Blair summed up Cogenra’s business strategy reasoning quite nicely: “People will not accept solutions to these things which mean that we can’t enjoy the benefits of modern living,” he told me. “And that is the key to unlocking the support of the people as well. People are very happy and prepared to use clean technology. But not if you tell them to do something that’s unrealistic for their life.”
To me this is one of the the two pincers that will drive the development of whatever will succeed in the solar biz: gotta let the consumer have more, better and for less (ideally both.) Just offering a green option is not enough to dominate. You get to participate, but not dominate.
In addition to the More for Less, anything new and expensive, really, really needs to land in the tax/finance/economic sweet-spot. I think Solar Hybrids are headed in the right direction as far as the technology supplying more for less (point one.) But the new, sophisticated finance approaches and better, more thoughtful and complete Levelised Cost of Energy calculations are coming along as well. That is not a simple matter and will, if we do it right, help to point out where the real value is. Finance, broadly conceived, is, I believe the second pincer - pressing us forward. It might be low-cost natural gas, low-cost flat plate collectors or even low interest rates driving money away from other investment vehicles an into energy hedging investments.

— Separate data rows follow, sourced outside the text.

46. Production of 3-Hydroxyhexadecenoylcarnitine
   L-carnitine + 3-Hydroxyhexadecenoyl Coenzyme A ⇌ CoA + 3-Hydroxyhexadecenoylcarnitine  (cytosol)
   Genes: CPT1A or CPT1B

47. Beta Oxidation of Long Chain Fatty Acid, EC 1.3.99.3
   6 CoA + 6 FAD + 6 H2O + myristoyl-CoA + 6 NAD+ → 7 acetyl-CoA + 6 FADH2 + 6 H+ + 6 NADH  (mitochondria)
   Genes: ACADM
   Evidence: PMID 2565344

48. Trans-Tetradec-2-Enoyl Coenzyme A Reductase, EC 1.3.1.38
   myristoyl-CoA + NADP+ ⇌ (2E)-tetradecenoyl-CoA + H+ + NADPH  (mitochondria)
   Genes: PECR or MECR
   Evidence: PMID 12654921

49. Acyl-CoA Oxidase, EC 1.3.3.6
   myristoyl-CoA + ubiquinone → (2E)-tetradecenoyl-CoA + ubiquinol  (mitochondria)
   Genes: ACOX3 or ACOX1
   Evidence: PMID 17603022, 1774065, 3597357, 6240978, 7876265

50. Fatty Acid Beta Oxidation (C14->C12), Mitochondrial
   CoA + FAD + H2O + myristoyl-CoA + NAD+ → acetyl-CoA + FADH2 + H+ + lauroyl-CoA + NADH  (mitochondria)
   Genes: ACADVL and HADHA and HADHB
   Evidence: PMID 20195903, 20490924

51. Trans-Dodec-2-Enoyl Coenzyme A Reductase, EC 1.3.1.38
   lauroyl-CoA + NADP+ ⇌ (2E)-dodecenoyl-CoA + H+ + NADPH  (mitochondria)
   Genes: PECR or MECR
   Evidence: PMID 12654921

52. Acyl-CoA Oxidase, EC 1.3.3.6
   lauroyl-CoA + ubiquinone → (2E)-dodecenoyl-CoA + ubiquinol  (mitochondria)
   Genes: ACOX3 or ACOX1
   Evidence: PMID 17603022, 1774065, 3597357, 6240978, 7876265

53. Fatty Acid Beta Oxidation (C12->C10), Mitochondrial
   CoA + FAD + H2O + lauroyl-CoA + NAD+ → acetyl-CoA + decanoyl-CoA + FADH2 + H+ + NADH  (mitochondria)
   Genes: ACADM and ECHS1 and HADH and ACAA2
   Evidence: PMID 20195903, 20490924

54. Trans-Dec-2-Enoyl Coenzyme A Reductase, EC 1.3.1.38
   decanoyl-CoA + NADP+ ⇌ (2E)-decenoyl-CoA + H+ + NADPH  (mitochondria)
   Genes: PECR or MECR
   Evidence: PMID 12654921

55. Fatty Acid Beta Oxidation (C10:1->C8), Mitochondrial
   (2E)-decenoyl-CoA + CoA + H2O + NAD+ → acetyl-CoA + H+ + NADH + octanoyl-CoA  (mitochondria)
   Genes: ECHS1 and HADH and ACAA2
   Evidence: PMID 20195903, 20490924

56. Acyl-CoA Oxidase, EC 1.3.3.6
   decanoyl-CoA + ubiquinone → (2E)-decenoyl-CoA + ubiquinol  (mitochondria)
   Genes: ACOX3 or ACOX1
   Evidence: PMID 17603022, 1774065, 3597357, 6240978, 7876265

57. Fatty Acid Beta Oxidation (C10->Ohc10), Mitochondrial
   decanoyl-CoA + FAD + H2O → (S)-hydroxydecanoyl-CoA + FADH2  (mitochondria)
   Genes: ACADM and ECHS1
   Evidence: PMID 1730577, 1912723, 7318031

58. Transport of (S)-3-Hydroxydecanoyl Coenzyme A from Mitochondria into the Cytosol
   (S)-hydroxydecanoyl-CoA [mitochondria] ⇌ (S)-hydroxydecanoyl-CoA [cytosol]
   Genes: DBI
   Evidence: PMID 20511713, 11859412, 16908521, 8001684

59. Production of 3-Ohdecanoylcarnitinec
   L-carnitine + (S)-hydroxydecanoyl-CoA ⇌ CoA + 3-Hydroxydecanoylcarnitine  (cytosol)
   Genes: CPT1A or CPT1B

60. Fatty Acid Beta Oxidation (C10->C8), Mitochondrial
   CoA + decanoyl-CoA + FAD + H2O + NAD+ → acetyl-CoA + FADH2 + H+ + NADH + octanoyl-CoA  (mitochondria)
   Genes: ACADM and ECHS1 and HADH and ACAA2
   Evidence: PMID 20195903, 20490924

61. Fatty Acid Beta Oxidation (C12->Ohc12), Mitochondrial
   FAD + H2O + lauroyl-CoA → (S)-3-hydroxydodecanoyl-CoA + FADH2  (mitochondria)
   Genes: ACADM and ECHS1
   Evidence: PMID 1730577

62. Transport of (S)-3-Hydroxydodecanoyl Coenzyme A from Mitochondria into the Cytosol
   (S)-3-hydroxydodecanoyl-CoA [mitochondria] ⇌ (S)-3-hydroxydodecanoyl-CoA [cytosol]
   Genes: DBI
   Evidence: PMID 20511713, 11859412, 16908521, 8001684

63. Production of 3-Ohdodecanoylcarnitinec
   L-carnitine + (S)-3-hydroxydodecanoyl-CoA ⇌ CoA + 3-Hydroxydodecanoylcarnitine  (cytosol)
   Genes: CPT1A or CPT1B

64. Fatty Acid Beta Oxidation (C14->C14Oh), Mitochondrial
   FAD + H2O + myristoyl-CoA → (S)-3-hydroxytetradecanoyl-CoA + FADH2  (mitochondria)
   Genes: ACADVL and HADHA
   Evidence: PMID 11427448

65. Transport of (S)-3-Hydroxytetradecanoyl Coenzyme A from Mitochondria into the Cytosol
   (S)-3-hydroxytetradecanoyl-CoA [mitochondria] ⇌ (S)-3-hydroxytetradecanoyl-CoA [cytosol]
   Genes: DBI
   Evidence: PMID 20511713, 11859412, 16908521, 8001684

66. Production of 3-Hydroxytetradecanoylcarnitine
   L-carnitine + (S)-3-hydroxytetradecanoyl-CoA ⇌ CoA + 3-Hydroxy-Tetradecanoyl Carnitine  (cytosol)
   Genes: CPT1A or CPT1B

67. Beta Oxidation of Fatty Acid, EC 4.2.1.74
   5 CoA + 2 FAD + 5 H2O + linolenoyl-CoA + 5 NAD+ → 5 acetyl-CoA + 2 FADH2 + 5 H+ + 5 NADH + octanoyl-CoA  (mitochondria)
   Genes: ACADM

68. Fatty Acid Beta Oxidation (C18:3->C16:3), Mitochondrial
   CoA + FAD + H2O + linolenoyl-CoA + NAD+ → acetyl-CoA + FADH2 + H+ + NADH + 7,10,13-Hexadecatrienoyl Coenzyme A  (mitochondria)
   Genes: ACADVL and HADHA and HADHB
   Evidence: PMID 20195903, 20490924

69. Fatty Acid Beta Oxidation (C16:3->C14:3), Mitochondrial
   CoA + FAD + H2O + NAD+ + 7,10,13-Hexadecatrienoyl Coenzyme A → acetyl-CoA + FADH2 + H+ + NADH + 5,8,11-Tetradecatrienoyl Coenzyme A  (mitochondria)
   Genes: ACADVL and HADHA and HADHB
   Evidence: PMID 20195903, 20490924

70. Fatty Acid Beta Oxidation (C14:3->C12:3), Mitochondrial
   CoA + FAD + H2O + NAD+ + 5,8,11-Tetradecatrienoyl Coenzyme A → acetyl-CoA + FADH2 + H+ + NADH + 3,6,9-Dodecatrienoyl Coenzyme A  (mitochondria)
   Genes: ACADVL and HADHA and HADHB
   Evidence: PMID 20195903, 20490924

71. Isomerization (C12:3), Mitochondrial
   3,6,9-Dodecatrienoyl Coenzyme A → 2,6,9-Dodecatrienoyl Coenzyme A  (mitochondria)
   Genes: ECI1
101. 3-hydroxyacyl-CoA ((R)-3-hydroxybutanoyl-CoA), EC 4.2.1.55
   (R)-3-hydroxybutanoyl-CoA(4-) ⇌ crotonoyl-CoA(4-) + H2O  (cytosol)
   Genes: A177_RS18525 or A177_RS20355
   MetaNetX MNXR154

102. 3-hydroxyacyl-CoA dehydratase (3-hydroxybutanoyl-CoA), EC 4.2.1.17
   (S)-3-hydroxybutanoyl-CoA(4-) ⇌ crotonoyl-CoA(4-) + H2O  (cytosol)
   Genes: A177_RS21440 or A177_RS04770 or WP_001059067.1
   MetaNetX MNXR1863

103. 2-Methylprop-2-enoyl-CoA (2-Methylbut-2-enoyl-CoA), EC 4.2.1.17
   2-methylcrotonoyl-CoA(4-) + H2O ⇌ (2S,3S)-3-hydroxy-2-methylbutanoyl-CoA(4-)  (cytosol)
   Genes: WP_001059067.1 or A177_RS04770 or A177_RS21440
   MetaNetX MNXR1873

104. 3-hydroxyacyl-CoA dehydrogenase (2-Methylacetoacetyl-CoA), EC 1.1.1.35
   (2S,3S)-3-hydroxy-2-methylbutanoyl-CoA(4-) + NAD+ ⇌ 2-methylacetoacetyl-CoA(4-) + H+ + NADH  (cytosol)
   Genes: ((A177_RS04770 or A177_RS21440) and unknown gene) or (A177_RS21440 or A177_RS04770)
   MetaNetX MNXR2909

105. Fatty-Acid- Coenzyme A Ligase (Tetradecanoate), EC 6.2.1.3
   ATP + CoA + tetradecanoate (n-C14:0) → AMP + Diphosphate + Tetradecanoyl-CoA (n-C14:0CoA)  (cytosol)
   Genes: WP_001295492.1 or A177_RS08295

106. C160 Fatty Acid Activation, EC 6.2.1.3
   ATP + CoA + Hexadecanoate (n-C16:0) → AMP + Palmitoyl-CoA (n-C16:0CoA) + Diphosphate  (cytosol)
   Genes: WP_001295492.1 or A177_RS08295

107. Fatty-Acid- Coenzyme A Ligase (Hexadecenoate)
   ATP + CoA + Hexadecenoate (n-C16:1) ⇌ AMP + Hexadecenoyl-CoA (n-C16:1CoA) + Diphosphate  (cytosol)
   Genes: WP_001295492.1 or A177_RS08295
   MetaNetX MNXR99156

108. C180 Fatty Acid Activation, EC 6.2.1.3
   ATP + CoA + octadecanoate (n-C18:0) → AMP + Diphosphate + Stearoyl-CoA (n-C18:0CoA)  (cytosol)
   Genes: A177_RS08295 or WP_001295492.1

109. C181 Fatty Acid Activation, EC 6.2.1.3
   ATP + CoA + octadecenoate (n-C18:1) → AMP + Octadecenoyl-CoA (n-C18:1CoA) + Diphosphate  (cytosol)
   Genes: WP_001295492.1 or A177_RS08295

110. fatty-acid--CoA ligase (ANTEISO15), EC 6.2.1.3
   ATP + CoA + Fatty acid (Anteiso-C15:0) ⇌ fa4coa,Anteiso-C15:0 CoA Anteisopentadecanoyl-CoA + AMP + Diphosphate  (cytosol)
   Genes: A177_RS08295 or WP_001295492.1
   MetaNetX MNXR27602

111. fatty-acid--CoA ligase (ANTEISO17), EC 6.2.1.3
   ATP + CoA + Fatty acid (Anteiso-C17:0) ⇌ fa12coa,Anteiso-C17:0 CoA Anteisoheptadecanoyl-CoA + AMP + Diphosphate  (cytosol)
   Genes: WP_001295492.1 or A177_RS08295
   MetaNetX MNXR27605

112. fatty-acid--CoA ligase (ISO14), EC 6.2.1.3
   ATP + CoA + Fatty acid (Iso-C14:0) ⇌ AMP + fa1coa,Iso-C14:0 CoA Isotetradecanoyl-CoA + Diphosphate  (cytosol)
   Genes: A177_RS08295 or WP_001295492.1
   MetaNetX MNXR27601

113. fatty-acid--CoA ligase (ISO15), EC 6.2.1.3
   ATP + CoA + Fatty acid (Iso-C15:0) ⇌ AMP + fa3coa,Iso-C15:0 CoA Isopentadecanoyl-CoA + Diphosphate  (cytosol)
   Genes: A177_RS08295 or WP_001295492.1
   MetaNetX MNXR27603

114. fatty-acid--CoA ligase (ISO16), EC 6.2.1.3
   ATP + CoA + Fatty acid (iso-C16:0) ⇌ AMP + fa6coa,Iso-C16:0 CoA Isohexadecanoyl-CoA + Diphosphate  (cytosol)
   Genes: A177_RS08295 or WP_001295492.1
   MetaNetX MNXR27604

115. fatty-acid--CoA ligase (ISO17), EC 6.2.1.3
   ATP + CoA + Fatty acid (Iso-C17:0) ⇌ AMP + fa11coa, Iso-C17:0 CoA Isoheptadecanoyl-CoA + Diphosphate  (cytosol)
   Genes: A177_RS08295 or WP_001295492.1
   MetaNetX MNXR27606

116. 3-hydroxyacyl-CoA dehydrogenase (acetoacetyl-CoA), EC 1.1.1.35
   Acetoacetyl-CoA + H+ + NADH ⇌ (S)-3-hydroxybutanoyl-CoA(4-) + NAD+  (cytosol)
   Genes: ((A177_RS04770 or A177_RS21440) and unknown gene) or (A177_RS04770 or A177_RS21440)
   MetaNetX MNXR2899

117. 3-hydroxyacyl-CoA dehydrogenase (3-oxohexanoyl-CoA), EC 1.1.1.35
   3-Oxohexanoyl-CoA + H+ + NADH ⇌ (S)-3-Hydroxyhexanoyl-CoA + NAD+  (cytosol)
   Genes: ((A177_RS04770 or A177_RS21440) and unknown gene) or (A177_RS04770 or A177_RS21440)
   MetaNetX MNXR2901

118. 3-hydroxyacyl-CoA dehydrogenase (3-oxooctanoyl-CoA), EC 1.1.1.35
   3-Oxooctanoyl-CoA + H+ + NADH ⇌ (S)-3-Hydroxyoctanoyl-CoA + NAD+  (cytosol)
   Genes: ((A177_RS21440 or A177_RS04770) and unknown gene) or (A177_RS21440 or A177_RS04770)
   MetaNetX MNXR2902

119. 3-hydroxyacyl-CoA dehydratase (3-hydroxyoctanoyl-CoA), EC 4.2.1.17
   (S)-3-Hydroxyoctanoyl-CoA ⇌ H2O + trans-Oct-2-enoyl-CoA  (cytosol)
   Genes: A177_RS21440 or A177_RS04770 or WP_001059067.1
   MetaNetX MNXR1867

120. 3-hydroxyacyl-CoA dehydrogenase (3-oxodecanoyl-CoA), EC 1.1.1.35
   3-Oxodecanoyl-CoA + H+ + NADH ⇌ (S)-3-Hydroxydecanoyl-CoA + NAD+  (cytosol)
   Genes: ((A177_RS21440 or A177_RS04770) and unknown gene) or (A177_RS21440 or A177_RS04770)
   MetaNetX MNXR2903

121. 3-hydroxyacyl-CoA dehydratase (3-hydroxydecanoyl-CoA), EC 4.2.1.17
   (S)-3-Hydroxydecanoyl-CoA ⇌ trans-Dec-2-enoyl-CoA + H2O  (cytosol)
   Genes: A177_RS04770 or A177_RS21440 or WP_001059067.1
   MetaNetX MNXR1868

122. 3-hydroxyacyl-CoA dehydrogenase (3-oxododecanoyl-CoA), EC 1.1.1.35
   3-Oxododecanoyl-CoA + H+ + NADH ⇌ (S)-3-Hydroxydodecanoyl-CoA + NAD+  (cytosol)
   Genes: ((A177_RS21440 or A177_RS04770) and unknown gene) or (A177_RS21440 or A177_RS04770)
   MetaNetX MNXR2904

123. 3-hydroxyacyl-CoA dehydratase (3-hydroxydodecanoyl-CoA), EC 4.2.1.17
   (S)-3-Hydroxydodecanoyl-CoA ⇌ trans-Dodec-2-enoyl-CoA + H2O  (cytosol)
   Genes: A177_RS04770 or A177_RS21440 or WP_001059067.1
   MetaNetX MNXR1869

124. 3-hydroxyacyl-CoA dehydrogenase (3-oxotetradecanoyl-CoA), EC 1.1.1.35
   3-Oxotetradecanoyl-CoA + H+ + NADH ⇌ (S)-3-Hydroxytetradecanoyl-CoA + NAD+  (cytosol)
   Genes: (unknown gene and (A177_RS21440 or A177_RS04770)) or (A177_RS04770 or A177_RS21440)
   MetaNetX MNXR2905

125. 3-hydroxyacyl-CoA dehydratase (3-hydroxytetradecanoyl-CoA), EC 4.2.1.17
   (S)-3-Hydroxytetradecanoyl-CoA ⇌ H2O + trans-Tetradec-2-enoyl-CoA  (cytosol)
   Genes: WP_001059067.1 or A177_RS04770 or A177_RS21440
   MetaNetX MNXR1870

126. 3-hydroxyacyl-CoA dehydrogenase (3-oxohexadecanoyl-CoA), EC 1.1.1.35
   3-oxopalmitoyl-CoA(4-) + H+ + NADH ⇌ (S)-3-Hydroxyhexadecanoyl-CoA + NAD+  (cytosol)
   Genes: (unknown gene and (A177_RS04770 or A177_RS21440)) or (A177_RS21440 or A177_RS04770)
   MetaNetX MNXR2906

127. 3-hydroxyacyl-CoA dehydratase (3-hydroxyhexadecanoyl-CoA), EC 4.2.1.17
   (S)-3-Hydroxyhexadecanoyl-CoA ⇌ H2O + trans-Hexadec-2-enoyl-CoA  (cytosol)
   Genes: WP_001059067.1 or A177_RS21440 or A177_RS04770
   MetaNetX MNXR1871

128. 3-hydroxyadipyl-CoA dehydrogenase (NADH), EC 1.1.1.35
   (3S)-3-Hydroxyadipyl-CoA + NAD+ → H+ + NADH + 3-Oxoadipyl-CoA  (cytosol)
   Genes: ((A177_RS04770 or A177_RS21440) and unknown gene) or (A177_RS04770 or A177_RS21440)
   MetaNetX MNXR60328

129. Palmitoyl Coenzyme A Hydrolase
   docosanoylcoa + H2O ⇌ CoA + Behenic acid + H+  (cytosol)
   Genes: A177_RS05910 or A177_RS15780
   MetaNetX MNXR103463

130. Palmitoyl Coenzyme A Hydrolase, EC 3.1.2.2
   H2O + tetracosanoyl-CoA (n-C24:0CoA) ⇌ CoA + H+ + lignocerate  (cytosol)
   Genes: A177_RS15780 or A177_RS05910

131. RE3237
   H2O + nervonyl coenzyme A ⇌ CoA + H+ + nervonate  (cytosol)
   Genes: A177_RS15780 or A177_RS05910
   MetaNetX MNXR103843

132. RE3238
   11-cis-eicosenoyl-CoA + H2O ⇌ Eicosenoic acid + CoA + H+  (cytosol)
   Genes: A177_RS05910 or A177_RS15780
   MetaNetX MNXR103844

133. RE3239
   cis-13-docosenoyl-CoA + H2O ⇌ CoA + docosenoic acid (C22:1) + H+  (cytosol)
   Genes: A177_RS15780 or A177_RS05910
   MetaNetX MNXR103845

Subsystem: Fatty acid synthesis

(Most of the finance sophistication is being soaked up into the utility-scale project teams and into the Power Purchase Agreements providers so they can figure out how to profit and how to communicate their offer to customers.)
This pair of forces can work together. The desire for "more goods for less money" can move people to new behavior (a hard thing - people are hardwired to avoid making a lot of changes and decisions when staying pat is tolerable) but the new behavior has to be easily understood and well presented. Learning how to do that sales job is happening all over the place. Like SunRun, Solar City etc... more on them soon.
Maybe the next thing to talk about is the most famous hybrid: the Toyota Prius...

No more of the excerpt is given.